[Stored dataset items]
# ZXDB (zinc finger X-linked duplicated B)

Organism: Homo sapiens
Source: ChEA3 tissue library, osteoblast
Content: genes co-expressed with the factor in samples of this tissue

Co-expressed genes (300):
BRD10, ZNF148, INO80D, FRS2, BRAF, ZBTB1, MED13, ZNF800, RALGAPA1, MKLN1, ZBTB41, USP34, UBE4A, SETX, UBE3A, MORC3, ANKRD12, DMXL1, HECTD1, PTAR1, TAOK1, ZNF12, MYO9A, GPATCH2L, CASD1,
ZFYVE9, TNKS, ELK4, ZC3H11A, ZYG11B, STRN, MAP3K2, MON2, RNF139, CHIC1, DENND4C, TRAPPC8, ATG2B, WASHC4, NHLRC2, ZNF441, BRWD1, RAPGEF2, USP24, AFF4, ZNF518A, SNX13, ZMYM4, TRAPPC11, XRN1,
KMT2C, WDFY3, TDRD3, ANKIB1, ESYT2, LCA5, SPOPL, MICU3, MIB1, FER, ARID2, ATMIN, ZNF354C, ZBTB11, NUFIP2, RLIM, SPG11, BAG5, PIKFYVE, ZNF615, UBR2, USP9X, PHF20L1, ZNF638, ECPAS,
PPM1A, NOTCH2, DENND1B, RP11-113D6.10, SNRK, JMJD1C, ZNF780B, ZNF708, TRIM13, NF1, ARFGEF1, STAM2, BNIP2, SMG1, AKAP9, ASH1L, LMBR1, CEP350, RLF, BLTP1, DOP1A, DNAJC13, PAN3, ZNF776, ZNF236,
FBXL3, CAMSAP2, PDS5A, RB1CC1, ERCC6L2, ZNF292, KMT2E, RUFY2, GAPVD1, HOOK3, NCOA2, TNKS2, SPRED1, MIER1, ZNF624, FAT1, RO60, SLC30A7, ATF2, SMAD4, ZNF417, VPS50, ZMYM2, GTF2A1, ACAP2,
TRIP11, RBAK, AKAP11, EXOC8, CDK13, MTDH, DCUN1D4, SKIC3, SOS2, ASB7, ZXDA, TRIM33, ZZZ3, FBXO3, CPLANE1, VCPIP1, OSMR, PSEN1, ZNF33A, RAB3GAP2, DDX6, CMTR2, ZNF140, FNDC3B, MARCHF7,
KIDINS220, SLK, MYO1E, CFAP97, HYCC2, ATAD2B, HAPSTR1, ATL3, VPS13D, SGPP1, ARHGAP35, TENT2, TM9SF2, CRYBG3, XPR1, RANBP2, JMY, SIKE1, ARHGAP12, DNAJB14, ZBTB37, CHD9, DHX32, BPTF, FBXL4,
CUL5, LMTK2, SLC66A3, KLHL9, USP45, SNX14, BTBD7, ARHGEF12, ZNF398, GSK3B, UBN2, MAN1A2, CASK, ZNF836, LNPEP, COP1, ARHGAP32, PIK3CA, TOPORS, SCAF8, SEC31A, SMARCAD1, PDZD8, RBM12B, ICE1,
PHC3, ZKSCAN8, FBXL17, HEATR5B, HCFC2, ZMYM5, ARB2A, HMBOX1, CDC42BPA, SCAF11, ZNF436, COG3, IARS1, MPDZ, POLK, GPBP1L1, RAB11FIP1P1, ZNF510, KRIT1, EPC2, BCLAF3, SHPRH, SLC39A9, LRRC37A16P, RESF1,
LRBA, VWA8, CEP85L, WDR7, RAP2A, ANKRD18EP, DMXL2, FBXO25, ARMCX5, RIMKLBP2, AGGF1, PLEKHM3, CSNK1G3, RELCH, TTC3, ZDHHC21, AFTPH, TMCC1, KDM5A, ZNF91, SNX30, ITSN2, SENP6, TPP2, LEMD3,
BMS1P2, EFR3A, TMEM106B, ZNF329, ZC2HC1A, SOS1, S100PBP, TOGARAM1, ZNF81, LONP2, ATP11B, ETAA1, RIPK1, ZNF623, SLC25A36, CPNE3, RALGAPB, RSPRY1, USP38, RNMT, ZNF17, ANKRD36, KCNIP4, EPS15, AHR,
TET2, BTAF1, SPAG9, LARP1B, DDHD1, ATM, ZBTB10, DENND4A, TMED10, UBR5, EPM2AIP1, FOXJ3, TRPC1, RP11-274B21.1, RBMS3, CAPN7, REST, TBC1D23, SLFN5, GNAQ, IFT70B, PHKB, BIRC6, ATXN7, MLH3
# chemical compound accumulation: increased (2-monolysocardiolipin)

Organism: Saccharomyces cerevisiae S288C
Source: Saccharomyces Genome Database phenotype annotations

Genes whose perturbation gives this phenotype (1):
- TAZ1 (lysophosphatidylcholine acyltransferase): null, classical genetics, in mitochondria PMID:19244244

Parent terms: is a chemical compound accumulation: increased
Isoprenoid Biosynthetic Process (GO:0008299)
Homo sapiens, Enrichr library GO Biological Process 2026

Set type: genes annotated to a Gene Ontology biological process
Resource: http://www.geneontology.org/

Genes (9):
DHDDS, GGPS1, HMGCR, IDI1, IDI2, MVD, MVK, PDSS1, PDSS2
HP_ABNORMAL_CSF_PYRUVATE_FAMILY_AMINO_ACID_CONCENTRATION
Homo sapiens, MSigDB 2026.2.Hs, Human Phenotype Ontology

Abnormal CSF pyruvate family amino acid concentration. Any deviation from the normal concentration of pyruvate-family amino acids in the cerebrospinal fluid. []

Exact source: HP:0500231

Members (8):
COXFA4, DLAT, DNM1L, LONP1, MECP2, PDHA1, PDHX, PET117
Ragulator complex
Dictyostelium discoideum, Gene Ontology annotations

A vacuolar membrane-anchored guanine nucleotide exchange factor (GEF) complex for the Rag GTPases (Gtr1-Gtr2 GTPase complex GO:1990131) in TORC1 signaling pathway. In human, Ragulator is comprised of the membrane anchor subunit LAMTOR1 (Meh1p in S. cerevisiae, Lam1 in S. pombe), a GEF subunit LAMTOR2 ( Slm4 in S. cerevisiae , Lam2 in S. pombe ) , LAMTOR3 (no S. cerevisiae ortholog identified, Lam3 in S. pombe) , LAMTOR4 (no S. cerevisiae ortholog identified, Lam4 in S. pombe), and LAMTOR5 (no S. cerevisiae or S. pombe ortholog identified).

Identifier: GO:0071986
Synonyms: MAPKSP1/ROBLD3/C11orf59 complex; Rag GEF
Parent terms: is a guanyl-nucleotide exchange factor complex; is a membrane protein complex; part of vacuolar membrane
Aspect: cellular component
Evidence codes: IBA biological aspect of ancestor; IEA electronic annotation; ISS sequence or structural similarity

Genes annotated directly (5):
- DDB_G0274833 (hypothetical protein): part of, IBA
- DDB_G0283567 (hypothetical protein): part of, IEA; ISS; IBA
- DDB_G0291948 (hypothetical protein): part of, IEA; ISS; IBA
- DDB_G0292160 (hypothetical protein): part of, IBA
- mapbpip (hypothetical protein): part of, IBA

**TASK:** Every entry, from first to last, should be written out exactly.

**ANSWER FOR THIS EXERCISE:**
# ZXDB (zinc finger X-linked duplicated B)

Organism: Homo sapiens
Source: ChEA3 tissue library, osteoblast
Content: genes co-expressed with the factor in samples of this tissue

Co-expressed genes (300):
BRD10, ZNF148, INO80D, FRS2, BRAF, ZBTB1, MED13, ZNF800, RALGAPA1, MKLN1, ZBTB41, USP34, UBE4A, SETX, UBE3A, MORC3, ANKRD12, DMXL1, HECTD1, PTAR1, TAOK1, ZNF12, MYO9A, GPATCH2L, CASD1,
ZFYVE9, TNKS, ELK4, ZC3H11A, ZYG11B, STRN, MAP3K2, MON2, RNF139, CHIC1, DENND4C, TRAPPC8, ATG2B, WASHC4, NHLRC2, ZNF441, BRWD1, RAPGEF2, USP24, AFF4, ZNF518A, SNX13, ZMYM4, TRAPPC11, XRN1,
KMT2C, WDFY3, TDRD3, ANKIB1, ESYT2, LCA5, SPOPL, MICU3, MIB1, FER, ARID2, ATMIN, ZNF354C, ZBTB11, NUFIP2, RLIM, SPG11, BAG5, PIKFYVE, ZNF615, UBR2, USP9X, PHF20L1, ZNF638, ECPAS,
PPM1A, NOTCH2, DENND1B, RP11-113D6.10, SNRK, JMJD1C, ZNF780B, ZNF708, TRIM13, NF1, ARFGEF1, STAM2, BNIP2, SMG1, AKAP9, ASH1L, LMBR1, CEP350, RLF, BLTP1, DOP1A, DNAJC13, PAN3, ZNF776, ZNF236,
FBXL3, CAMSAP2, PDS5A, RB1CC1, ERCC6L2, ZNF292, KMT2E, RUFY2, GAPVD1, HOOK3, NCOA2, TNKS2, SPRED1, MIER1, ZNF624, FAT1, RO60, SLC30A7, ATF2, SMAD4, ZNF417, VPS50, ZMYM2, GTF2A1, ACAP2,
TRIP11, RBAK, AKAP11, EXOC8, CDK13, MTDH, DCUN1D4, SKIC3, SOS2, ASB7, ZXDA, TRIM33, ZZZ3, FBXO3, CPLANE1, VCPIP1, OSMR, PSEN1, ZNF33A, RAB3GAP2, DDX6, CMTR2, ZNF140, FNDC3B, MARCHF7,
KIDINS220, SLK, MYO1E, CFAP97, HYCC2, ATAD2B, HAPSTR1, ATL3, VPS13D, SGPP1, ARHGAP35, TENT2, TM9SF2, CRYBG3, XPR1, RANBP2, JMY, SIKE1, ARHGAP12, DNAJB14, ZBTB37, CHD9, DHX32, BPTF, FBXL4,
CUL5, LMTK2, SLC66A3, KLHL9, USP45, SNX14, BTBD7, ARHGEF12, ZNF398, GSK3B, UBN2, MAN1A2, CASK, ZNF836, LNPEP, COP1, ARHGAP32, PIK3CA, TOPORS, SCAF8, SEC31A, SMARCAD1, PDZD8, RBM12B, ICE1,
PHC3, ZKSCAN8, FBXL17, HEATR5B, HCFC2, ZMYM5, ARB2A, HMBOX1, CDC42BPA, SCAF11, ZNF436, COG3, IARS1, MPDZ, POLK, GPBP1L1, RAB11FIP1P1, ZNF510, KRIT1, EPC2, BCLAF3, SHPRH, SLC39A9, LRRC37A16P, RESF1,
LRBA, VWA8, CEP85L, WDR7, RAP2A, ANKRD18EP, DMXL2, FBXO25, ARMCX5, RIMKLBP2, AGGF1, PLEKHM3, CSNK1G3, RELCH, TTC3, ZDHHC21, AFTPH, TMCC1, KDM5A, ZNF91, SNX30, ITSN2, SENP6, TPP2, LEMD3,
BMS1P2, EFR3A, TMEM106B, ZNF329, ZC2HC1A, SOS1, S100PBP, TOGARAM1, ZNF81, LONP2, ATP11B, ETAA1, RIPK1, ZNF623, SLC25A36, CPNE3, RALGAPB, RSPRY1, USP38, RNMT, ZNF17, ANKRD36, KCNIP4, EPS15, AHR,
TET2, BTAF1, SPAG9, LARP1B, DDHD1, ATM, ZBTB10, DENND4A, TMED10, UBR5, EPM2AIP1, FOXJ3, TRPC1, RP11-274B21.1, RBMS3, CAPN7, REST, TBC1D23, SLFN5, GNAQ, IFT70B, PHKB, BIRC6, ATXN7, MLH3
# chemical compound accumulation: increased (2-monolysocardiolipin)

Organism: Saccharomyces cerevisiae S288C
Source: Saccharomyces Genome Database phenotype annotations

Genes whose perturbation gives this phenotype (1):
- TAZ1 (lysophosphatidylcholine acyltransferase): null, classical genetics, in mitochondria PMID:19244244

Parent terms: is a chemical compound accumulation: increased
Isoprenoid Biosynthetic Process (GO:0008299)
Homo sapiens, Enrichr library GO Biological Process 2026

Set type: genes annotated to a Gene Ontology biological process
Resource: http://www.geneontology.org/

Genes (9):
DHDDS, GGPS1, HMGCR, IDI1, IDI2, MVD, MVK, PDSS1, PDSS2
HP_ABNORMAL_CSF_PYRUVATE_FAMILY_AMINO_ACID_CONCENTRATION
Homo sapiens, MSigDB 2026.2.Hs, Human Phenotype Ontology

Abnormal CSF pyruvate family amino acid concentration. Any deviation from the normal concentration of pyruvate-family amino acids in the cerebrospinal fluid. []

Exact source: HP:0500231

Members (8):
COXFA4, DLAT, DNM1L, LONP1, MECP2, PDHA1, PDHX, PET117
Ragulator complex
Dictyostelium discoideum, Gene Ontology annotations

A vacuolar membrane-anchored guanine nucleotide exchange factor (GEF) complex for the Rag GTPases (Gtr1-Gtr2 GTPase complex GO:1990131) in TORC1 signaling pathway. In human, Ragulator is comprised of the membrane anchor subunit LAMTOR1 (Meh1p in S. cerevisiae, Lam1 in S. pombe), a GEF subunit LAMTOR2 ( Slm4 in S. cerevisiae , Lam2 in S. pombe ) , LAMTOR3 (no S. cerevisiae ortholog identified, Lam3 in S. pombe) , LAMTOR4 (no S. cerevisiae ortholog identified, Lam4 in S. pombe), and LAMTOR5 (no S. cerevisiae or S. pombe ortholog identified).

Identifier: GO:0071986
Synonyms: MAPKSP1/ROBLD3/C11orf59 complex; Rag GEF
Parent terms: is a guanyl-nucleotide exchange factor complex; is a membrane protein complex; part of vacuolar membrane
Aspect: cellular component
Evidence codes: IBA biological aspect of ancestor; IEA electronic annotation; ISS sequence or structural similarity

Genes annotated directly (5):
- DDB_G0274833 (hypothetical protein): part of, IBA
- DDB_G0283567 (hypothetical protein): part of, IEA; ISS; IBA
- DDB_G0291948 (hypothetical protein): part of, IEA; ISS; IBA
- DDB_G0292160 (hypothetical protein): part of, IBA
- mapbpip (hypothetical protein): part of, IBA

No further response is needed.